Most of my ideas start as digital services that take advantage of the internet’s ubiquity. It’s rare I imagine something bounded in real space — a new restaurant or a retail store. I’m an internet guy, and even after decades of enshittification, I still think the internet is less than one percent developed. But a recent thought experiment made me question that assumption. As I worked through a recent “wouldn’t it be cool” moment, I realized just how moribund the internet ecosystem has become, and how deadening it is toward spontaneous experimentation.
So let’s start with the idea itself. I was watching an episode of And Just Like That… the other day with my wife. Yes, I know, but sometimes you want to turn off your brain, OK? Anyway, there’s a scene where Carrie Bradshaw scatters her husband’s ashes into the Seine. She chose the bridge where her husband “Big” professed his love, ending a series-long on again, off again affair and beginning what became an apparently blissful marriage in the years between Sex and the City and the sequel which came some 15 years later. In any case, it reminded me of several similar scenes that I’ve been a part of over the past few decades (not to mention one of the best scenes in The Big Lebowski, but I digress…).

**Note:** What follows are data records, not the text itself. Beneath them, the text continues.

Bifid epiglottis
Homo sapiens, Human Phenotype Ontology gene annotations

A midline anterior-posterior cleft of the epiglottis that involves at least two-thirds of the epiglottic leaf. It is a useful feature for clinical diagnosis because it appears to be very rare in syndromes other than Pallister-Hall-Syndrome and is also rare as an isolated malformation.

Identifier: HP:0010564
Parent terms: is a Abnormal epiglottis morphology

Genes with this phenotype in their diseases (7):
- DYNC2I1 (dynein 2 intermediate chain 1): Short rib-polydactyly syndrome, Verma-Naumoff type (ORPHA:93271, occasional)
- WDR35 (WD repeat domain 35): Short rib-polydactyly syndrome, Verma-Naumoff type (ORPHA:93271, occasional)
- DYNC2I2 (dynein 2 intermediate chain 2): Short rib-polydactyly syndrome, Verma-Naumoff type (ORPHA:93271, occasional)
- GLI3 (GLI family zinc finger 3): Pallister-Hall syndrome (ORPHA:672, occasional); Pallister-Hall syndrome (OMIM:146510, 13/18)
- IFT80 (intraflagellar transport 80): Short rib-polydactyly syndrome, Verma-Naumoff type (ORPHA:93271, occasional)
- DYNC2H1 (dynein cytoplasmic 2 heavy chain 1): Short rib-polydactyly syndrome, Verma-Naumoff type (ORPHA:93271, occasional)
- FOXE1 (forkhead box E1): Bamforth-Lazarus syndrome (OMIM:241850, 2/7)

Back in the early 1990s my best friend’s dad died, and a group of us scattered his ashes at the top of Mammoth Mountain, where all of us loved to ski. Just last year I traveled back to the Bay area to scatter my father’s ashes on San Francisco Bay. And my mother has left me instructions as to where she wants her ashes scattered — half at the crest of the Sierra Nevada mountains, and the other half interred in her family plot on Martha’s Vineyard, where a stone will mark her name forever (or as long as these stones last, which seems to be between 150 and 300 years, judging by the older headstones I’ve seen there).
It’s that “forever” designation that got me thinking. For my best friend’s father, and for mine, there’s no chance of “forever” happening. Neither has a gravestone, their memory will die with…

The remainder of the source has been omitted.